Monday, August 29, 2011

Count On One Hand

From time to time I get asked how much my husband works. A LOT, doesn't really convey the magnitude. Honestly, I don't keep track anymore. When it comes down to it, I could try to count how many hours he is gone, but that has little meaning. Instead, I count the number of hours he is home when the kids are awake. The difference is needing both my hands and feet to count the one, versus one hand to count the other.

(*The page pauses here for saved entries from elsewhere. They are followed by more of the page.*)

MNXR123617: 6-O-trans-keto-mycolyl-trehalose O-mycolyltransferase

Reaction: 6-O-trans-keto-mycolyl-trehalose 6-phosphate (MNXM10385) + D-mannopyranosyl-1-phosphoheptaprenol (MNXM3574) = 6-O-trans-keto-mycolyl-beta-D-mannopyranosyl-1-phosphoheptaprenol (MNXM10386) + alpha,alpha-trehalose 6-phosphate (MNXM448)
Mass and charge balanced.
Compounds:
- 6-O-trans-keto-mycolyl-trehalose 6-phosphate (MNXM10385; metacycM:CPD1G-774), C98H187O17P, charge -2, SMILES CCCCCCCCCCCCCCCCCCCCCCCCCCC(C(=O)OC[C@H]1O[C@H](O[C@H]2O[C@H](COP(=O)([O-])[O-])[C@@H](O)[C@H](O)[C@H]2O)[C@H](O)[C@@H](O)[C@@H]1O)[C@H](O)CCCCCCCCCCCCCCCCC1CC1C(C)CCCCCCCCCCCCCCCCC(=O)C(C)CCCCCCCCCCCCCCCCC
- D-mannopyranosyl-1-phosphoheptaprenol (MNXM3574; metacycM:CPD1G-69), C41H68O9P, charge -1, SMILES CC(C)=CCC/C(C)=C/CC/C(C)=C/CC/C(C)=C/CC/C(C)=C/CC/C(C)=C/CC/C(C)=C/COP(=O)([O-])O[C@H]1O[C@H](CO)[C@@H](O)[C@H](O)[C@@H]1O
- 6-O-trans-keto-mycolyl-beta-D-mannopyranosyl-1-phosphoheptaprenol (MNXM10386; metacycM:CPD1G-108), C127H234O12P, charge -1, SMILES CCCCCCCCCCCCCCCCCCCCCCCCCCC(C(=O)OC[C@H]1O[C@H](OP(=O)([O-])OC/C=C(\C)CC/C=C(\C)CC/C=C(\C)CC/C=C(\C)CC/C=C(\C)CC/C=C(\C)CCC=C(C)C)[C@@H](O)[C@@H](O)[C@@H]1O)[C@H](O)CCCCCCCCCCCCCCCCC1CC1C(C)CCCCCCCCCCCCCCCCC(=O)C(C)CCCCCCCCCCCCCCCCC
- alpha,alpha-trehalose 6-phosphate (MNXM448; chebi:58429), C12H21O14P, charge -2, SMILES O=P([O-])([O-])OC[C@H]1O[C@H](O[C@H]2O[C@H](CO)[C@@H](O)[C@H](O)[C@H]2O)[C@H](O)[C@@H](O)[C@@H]1O

The same reaction in each source database:
- MetaCyc RXN1G-811 (6-O-trans-keto-mycolyl-trehalose O-mycolyltransferase): 6-O-trans-keto-mycolyl-beta-D-mannopyranosyl-1-phosphoheptaprenol + alpha,alpha-trehalose 6-phosphate => 6-O-trans-keto-mycolyl-trehalose 6-phosphate + D-mannopyranosyl-1-phosphoheptaprenol
- ModelSEED rxn26703 (6-O-trans-keto-mycolyl-trehalose O-mycolyltransferase; RXN1G-811.c): Trehalose 6-phosphate + 6-O-trans-keto-mycolyl-beta-D-mannopyranosyl-1-phosphoheptaprenol = D-mannopyranosyl-1-phosphoheptaprenol + 6-O-trans-keto-mycolyl-trehalose-6-phosphate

This week I decided I would keep track:

Sunday 2.5 hours 
Monday 0 hours
Tuesday 2 hours 
Wednesday 1.5 hours 
Thursday 0 hours
Friday 0 hours
Saturday 2 hours 

This week, he saw his children for a total of 8 hours. That averages one hour and ten minutes a day, but three of the days he didn't see them at all. The longest stretch of time between seeing the kids was 70 hours. And the time given for each day isn't time he is engaged with them, that is time is he home. Sadly, the time he does get really isn't the time when they are at their best. It's usually after dinner and time to get ready for bed.... that's not a fun time. The kids have had a long day, I've had a long day, and he's had a really long day.

He averages 6 hours of sleep a night. He was on call for three of these nights, although I don't remember him leaving in the middle of night for call, so a total of 42 hours was spent sleeping.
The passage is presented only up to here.